Heute dominieren wieder die gedeckteren Töne in der Ausstellung, die zwar gerne von Endkunden besucht, an die aber durch den Großhändler nichts verkauft wird. Katharina Colberg ist studierte Diplom-Ingenieurin mit Fachrichtung Architektur. Sie plant die Präsentation und auch ganze Bäder für die Kunden. Frank Colberg ist Industriefachwirt, gab für Frau und Firma eine leitende Position in Niedersachsen auf. „Ein Jahr Bedenkzeit“ hatte er sich 1990 erbeten, als er nach Schweinfurt kam; so wie sein Vorgänger Walter Heusinger, der ursprünglich als Diplom-Ingenieur bei SKF arbeitete und 1973 „urplötzlich vom angestellten Techniker zum selbstständigen Kaufmann“ wurde.
Dass die Firma – die Sanitär Martin GmbH - unter den Frauen weiter gereicht wird, diese sich wiederum „passende Männer“ für die Geschäftsführung suchen, ist eine kleine Martin-Tradition, mit der in der nächsten Generation allerdings schon Schluss sein könnte. Finn (5) und Floris (1) Colberg stehen schon in den Startlöchern, wachsen quasi in der Bäderausstellung auf, hantieren mit Montagebaukästen. Beste Voraussetzungen also.

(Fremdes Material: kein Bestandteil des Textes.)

CHAGOK1
Homo sapiens, Harmonizome dataset CCLE Cell Line Gene Expression Profiles

Set type: cell line
Association: gene-cell line associations by differential expression of gene across cell lines
Measurement: gene expression by microarray

High expression (522):
NRAD1, ECEL1, ALPI, VGLL3, TMEM267, GLYAT, SENP1, USP43, ZNF331, FNTA, ANKRD60, SCAF11, DSPP, OR2L2, ZBTB35, TSSK2, ARF3, ZBED1, SERPINA2, LOC648987, MYNN, C4orf17, KAT6A, SLC38A1, ATP5F1A,
C5orf34, DDX23, TMEM106C, CLTCL1, DMXL1, TMEM69, CD99P1, NDUFA5, KIAA1671, RAB4A, PRELID3B, ASB8, PLAC4, CFAP52, KANSL2, CCNT1, KLHL10, HGSNAT, PRM1, LOC339685, CFAP100, ENPP7, RPAP3, LCN1, ATP11A,
CA7, ADCY6, SPHAR, TSPEAR-AS2, LOC340107, WDR38, FAM217B, SDHB, KRTAP10-11, FAM238C, LAMB4, LILRB3, SCNN1A, IREB2, MIGA1, HOXD8, WNT9B, LINC00473, LILRA4, FSHB, LOC727944, C3P1, NUDT19, DYNC1LI2, TCHH,
AHCTF1, FSHR, CGA, CAPN6, GREM2, ANO2, SYCP2, KLF17, OR4D1, TEX47, CYP2A6, FLJ32255, GARIN4, LOC100288911, TXNDC2, ALDH9A1, DACT2, TTC23L, WDR31, RAB22A, ARID2, MYADML2, ST7-AS2, SEMA6D, DEFB127,
NDUFS1, TGFBR3, TEKTL1, PAK6-AS1, CBLIF, SPATA31F2P, HSPA2, DNAJC16, ATPAF1, ZNF641, SLC48A1, GCNT7, CUX1, HCRTR1, GSTA3, WFDC10A, CHMP2B, MGAT5, ZNF304, H1-8, LIFR, TPPP2, VWA3A, GPR37, ZNF654,
TCEAL9, BNIPL, LOC284788, CSN1S2AP, HDAC4, F13B, SLITRK2, TAC4, LOC100506730, PGBD2, CMTR2, MEIOB, GRAMD1C, PPIL6, NLRP14, DNAJC5G, LOC100506999, COXFA4L3, PLCE1, SNORD8, STEAP4, STX16, CFAP126, PDCD6, GARIN1B,
NDUFA10, SIK1, ZNF765, CIMIP4, ITPRID1, NAALADL2, C10orf67, MCHR2, SLC16A11, LOC645321, MORN3, IFT80, CCN5, DCD, LOC100288123, KRTAP9-4, PPP1R3D, SLC38A2, CNTFR, CFAP263, PCDH11Y, SEC62, GLP1R, LINC02716, LOC221122,
CCSAP, LOC100507403, PPP1R15B, CYP46A1, SLC25A47, DEFB119, CDKL5, SPATA31H1, ANXA2R, CIMAP1C, DIRAS2, C3orf38, PLIN4, GALNT9, ADRA2C, REG1CP, ARL10, HOXD9, LINC00319, LOC100506834, KCNE1, CCL27, SLFNL1, TP53TG5, HTR1E,
LELP1, RAB11A, C1QTNF12, SPATA16, GFRA4, SKP1, CHMP1B, KRT83, MYF6, KCNA10, IL22, LRP11, FLJ32790, TNP2, DNAI1, CMA1, NCKAP1, SIK2, LOC100507419, LOC284379, UCN3, LOC100132356, GHRL, HOXD3, CACNB1,
LINC00304, C14orf180, RASL11B, PRB4, CMTM4, SMC1B, SH3BP5, CACNG5, ACP4, QTRT2, RABGGTB, IMPACT, LMNTD1, DHRSX, ABCE1, ACTR6, DRC7, BPIFA1, LOC100507384, PLEKHG4B, IER3IP1, RABL6, ECHS1, RTP1, PFKM,
SALL3, FBXL19-AS1, DPPA2, ZFP42, SPATA12, NCR1, ANKUB1, NOVA2, PISD, SCT, LOC375196, SNRPD3, MOCOS, IQCF6, MYH1, HIBCH, HEXIM1, CDYL2, ZNF512B, SP3, BASP1-AS1, CACNA1S, LOC100133461, LOC100506207, CLEC3A,
ZFY-AS1, TUFT1, SELENOP, RTL10, REXO6P, MTCL1, ATAD1, PHC3, CCDC27, LOC285593, RNF217-AS1, CCDC185, LINC01599, FGD5, RBMY3AP, TMC1, TOGARAM1, JRKL, RAB36, IFT54, BPIFB2, LSM5, ACKR5, CASP9, EFNA2,
TIGD1, PDZD2, LRTM2, TRIM29, BBS7, CSHL1, UBE2B, GOLPH3L, LOC100506851, PSG5, PCDHB16, KLK3, SNX2, SGPP1, FTCDNL1, PRR32, SEMG2, INTS3, GZMB, TM6SF2, RNF8, ZBTB11, GNG13, RHPN1-AS1, CXCR6,
LOC100506071, FAM170A, GRM1, PCDHB9, CTPS1, CNOT6, HOXD12, LINC00482, PTP4A1, PCMTD2, CIMIP6, ADIPOQ, POU3F4, TFB2M, ANAPC10, ZNF750, GNAS, LINC00471, ZCCHC13, KLK2, SACK1H, TCP11, PRPF39, ATP6V1B1, EEIG2,
FOXK1, PCBD2, NFATC2, GREP1, FHDC1, HOXD10, CCDC33, WWTR1-AS1, KSR1, ENDOU, SPOPL, COX4I2, DPEP3, CYSLTR2, LOC100507630, CARMIL3, SLITRK5, KRIT1, GPR27, GRIK1-AS1, TECTA, C7orf33, SPAG8, INS, UBA2,
TTC16, APCS, CPEB4, SCRN3, MCF2, PRR16, ZXDB, ODAD1, TNNT3, COBL, DEFA4, PCDHA3, DLD, NUDT6, PIK3CD-AS1, IL26, NAT8, THAP7-AS1, LRRTM1, ZC3H13, SLC22A2, KLHL28, DIPK2A, NABP1, DSC2,
PROM2, ACSF2, IGF2-AS, PRMT9, NMUR1, CHMP5, PTPN13, CHSY1, SLC28A1, FER, PRB3, CALML6, CD1B, LINC00184, IRX2, FZD10, MEP1B, TRBV24-1, DNAJC6, LINC00410, CLEC2L, CAPNS2, IMPA2, MATCAP2, TCF25,
PPP2R1B, CACNG3, FLG2, SLC35D4, TRAV20, IMPG2, YWHAB, TRIM78P, CLCA2, PCCA, HECTD2, VAPB, GOLPH3, CCL13, TMPRSS11B, LINC00314, LOC100128176, CACNG7, PROX2, NEUROG2, MASP2, NR5A1, IFT70A, MSANTD1, SSTR5,
RCAN1, LILRB5, MFF, CRTC3, RPS4Y1, PZP, TMA16, CIRBP-AS1, FBLN1, LINC02907, APRG1, SSC5D, MS4A12, IFNA5, TLR8-AS1, BPIFA2, DNM1P46, HOXD4, LOC100506790, RASSF10, TRPV6, B3GAT1-DT, PRODH2, PKDCC, KRABD1-AS1,
GPR75, LMOD2, RS1, GABRG3, CLCN1, HEXA-AS1, FNDC11, C2orf69, KRT74, PATE1, HCN4, IRAG1-AS1, MMUT, PNLIPRP1, KRT24, LOC100506236, NRG4, LENG9, SPACA1, TRIM59, EGR1, ADIPOR1, SAXO1, DNAJB14, SOX1,
PWWP2B, CCR5, IL3, PWRN1, NEK11, USP37, IRX4, BRD7P3, GPR26, UTY, WNT1, SLF1, DRC2, GAREM1, TEX35, BLOC1S2, FGF8, IL2, XAGE3, FSIP1, SLC47A2, STAC2

Low expression (603):
CTNNAL1 LEPROTL1 AK3 ERCC3 ACTR1A PIN1 CREB3 SAAL1 TYK2 NDUFS3 PSMD13 TRAPPC5 CHID1 IGFALS CLTA JPT1 UQCRC1 CLPP ILK KLHL18 TSSC4 GNG5 PSMC3 MAP2K2 TMEM109
RPF1 NUP98 DGKZ IWS1 RANBP3 MANF SGTA PLEKHJ1 GOLGA7 ZFAND3 HNRNPCL1 EOLA2 KTI12 NCLN PLPBP INTS8 MTCH2 TPRKB MTFR1 USP39 PFDN1 MSR1 TAF10 UBA1 MYDGF
UBAP1 THOP1 FPGS FBXL12 ARFGAP2 BMS1 SSNA1 YJU2 TMED5 ZNF317 SREBF2 POLR2E SELENOK TERF1 GORASP1 LSM7 COG3 ARHGEF18 CLK3 YIPF1 NAT9 MAD2L1BP COG1 ATP6V1H MRPL17
RNPC3 USP4 URM1 TRAF6 ADAM10 GTF2F1 BRMS1 MBD3 PEX2 WDR33 CYP17A1 OAZ1 SLC25A32 LEMD2 CCNJ CKAP5 GPS1 IP6K1 SAP130 AKT1 YIF1B DDX18 CTF1 NUP88 MRPS28
DPP3 TWF2 RIDA SLC39A13 EXT2 GLT8D1 LOC100507634 CSNK2A1 NUBP1 TRAM1 PTDSS1 ATP6V0A2 ALKBH7 IKBKB CSNK1D PSMF1 DAD1 EIF2B4 RELT TBC1D20 KPNA3 MED16 PIP5K1C ESYT1 LOC644656
ACTR8 SMIM29 MED21 SCAP NAT10 ZNF852 MCOLN1 CZIB GOLT1B SEC23IP PIGF YIF1A PET100 SCAMP2 NUDCD1 CCDC137 MRPL37 SPIN4 UBE2R2 AP2A2 CRLS1 HARS1 ALG5 PREB RHOA
UBXN6 PHETA1 PIGO MAT2A BIN3 ELAVL1 CCT7 PTDSS2 NDUFAF5 VARS1 ORMDL2 TALDO1 RRP8 ARL6IP4 RAB1B KLF16 POLR2D EXOSC7 TMC7 COX6C MYG1 GPAT4 FAM174C TMED6 GTF2H4
SPTLC2 GPR108 EIF3G VTI1A KLC1 SURF4 ZNF41 XPNPEP1 SCAND1 NMD3 USP24 MLLT1 PACC1 GTF2E2 SLC39A7 SNX11 DACT3 TAMALIN MOGS SNX17 HDAC8 CRCT1 TBC1D25 SNIP1 RNF123
HM13 SLC9A3 UGGT1 HYAL2 AMMECR1L WDR27 NTAN1 CCDC124 HGS TPT1-AS1 TXNDC12 XPO4 CHD1L LRRC46 BMP2K DBNL TRAF2 DR1 ARID5A PTPMT1 SEC22B SNX16 KGD4 CLN3 MUM1
PSMD6 TMEM44 LHB NRBF2 LUC7L ENY2 MAGED1 ZFPL1 RPLP2 XRCC5 MICOS13 PIK3C2A ACTB VCP NRDC DFFA EIF4G2 KXD1 SNAPC2 PI16 ATP6V1C1 DCAF13 JMJD6 SRSF4 PSME3
ETNK1 SNRNP70 MAPK14 NME6 SS18L2 C19orf53 COMMD9 STOML2 NSFL1C CPNE1 ZNF22 SLC38A12 PRSS53 FARSA NRBP1 PRKAB1 TEX264 TUBG2 MCTS1 STX10 ERCC8 LYPLA2 AUP1 RHOG GRHPR
COPS5 MRPL27 GMPPB NDUFB7 FKBP8 LIMK1 MPDU1 TMEM70 TMUB1 ATP13A1 RABEPK SLC7A4 MKKS TIMM10B MRPL54 R3HDM4 PCSK7 HDGFL2 BCCIP AP1M1 VCF2 RELA BCAP31 PCIF1 CYP21A2
ATG13 NAP1L4 PBDC1 OTUB1 SAP30BP XPO6 PCYT1A UQCR11 CC2D1B HNRNPA3P1 CCDC12 VSTM2L AKIP1 ZRSR2 TCP11L1 BTBD10 MPG TMEM115 NAA10 GALK1 PUM3 DEXI AMIGO3 ZNF430 MRPL28
SLC27A4 IFT25 NCKIPSD NAA16 PXK AP3M2 SARDH ELP6 TIMM44 MAP7D1 LTO1 NDC1 HTRA2 GDAP2 ISCA2 ANKRD30BL TLK2 LIMS1 SART1 SEC14L1 ZDHHC6 SLC26A7 STRAP TLE5 PIGL
RIGI YKT6 CD2BP2 GPATCH2L SSC4D ST7-OT4 APEH CYB5A MRPL4 EYS POP1 PARL BET1L FUT8 DHX30 MTDH DNASE2B DHX37 MRGPRF TSG101 USP11 PIK3R2 SLC61A1 ARPC4 ATP1A1
CELF1 TMEM120B PPP1R21 FXR2 MGC45800 HSPH1 IP6K2 TMEM161A RRP9 TMEM160 RNF34 PATL1 GTF2H1 LRRFIP2 HDAC3 YWHAZ PICALM CCNJL PRELID3A PDP1 APTX RIC8A FNBP4 ITGB1BP1 FKSG29
CDKN2D C1orf52 CYB5R3 POLR1E VPS25 BHLHE23 TMX2 STIP1 ACTC1 PF4 ZNF195 TRAPPC3 YIPF2 CITED1 RASSF1 SH3GL1 RALY RBM6 MPI PTBP2 MED9 TUSC2 ITGB1BP2 TIAL1 TPP1
C12orf43 VIRMA TPRA1 TGS1 APH1A TMEM151A TINF2 PYGB SIRT6 B3GNT6 CRYGA B9D2 KCTD2 BGN LRRC59 COA7 NUDC C10orf88 STAM2 TRIM33 FAM168B SYMPK ELOC CAPRIN1 LPIN1
ELP3 GPR174 HES7 PPP1CA CSNK1G2 DPP9 PLGRKT FAM89B MECR LOC100130503 GPRASP1 TCTA PRPF40A NT5C DRAP1 PRKCG NUDT15 OTOF RPAP2 TSPYL6 DGUOK SLC35C1 MED22 LRRC42 CEP41
AKAP8L SERGEF GPX4 SAMHD1 NFKBIE RAB5C WDR18 SLC71A1 MED27 PPP2R5D PLK3 CNOT10 SMIM15 C19orf25 WDFY2 TSR2 TUBB ARMC6 PDZD8 BAP1 CSRNP2 PNPLA6 BAD PCBP4 ESD
RAD9A HDHD5-AS1 EXOSC3 UNC119 KLC2 MAPKAP1 RHOT2 ATXN2L SUN3 SHKBP1 GNLY AADAC PELO WBP4 ST6GALNAC6 NARS2 GGA3 SPATA31F1 AKIRIN2 CERK FBXL19 LOC285095 TKT TBCB DAXX
ZNF787 NRAS CDC34 IGHMBP2 CYP7A1 EIPR1 PALMD MEGF10 CFP SFXN4 NPRL2 RTEL1 ARIH2 PEAR1 MCRS1 SGSM3 NDRG3 M6PR NSMAF QTRT1 MCMBP SPRING1 DPH5 SLC22A31 YAF2
TMEM203 TMEM222 CDC37 HSP90AB1 ERP29 SAFB WARS2 BPNT2 OR11A1 WASHC3 DNAJB1 CWC25 FN3K PHTF1 PIP4P1 GMPR2 NDUFS4 ASH2L PPP2R2A DIABLO CAPN5 RNH1 HNRNPF WDR77 PKP4
IMPA1 PRPF3 MAD1L1 ISOC2 CLHC1 ZNF281 SMPD1 CRTC2 FADD SYNC BORCS5 DUS3L GPD1L CTNNBL1 AP3D1 PPAN ANKS3 OSGIN2 TNFSF9 MED24 DIS3 CCM2 BRAP ZNF738 FAM204A
ECRG4 ARAF MFHAS1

Was fangen die Heusingers jetzt mit der neu gewonnenen Freizeit an? Ilse ist schon seit gut drei Jahren ehrenamtlich stark engagiert im evangelisch-sozialen Bereich. Walter möchte auch etwas Soziales machen, spielt außerdem noch heute gerne Freizeitfußball, ist also aktiv. Ins „operative Geschäft“ mischt er sich nicht mehr ein; nur „wenn wir gefragt werden“ stünden Ilse und Walter weiterhin mit Rat und Tat zur Seite.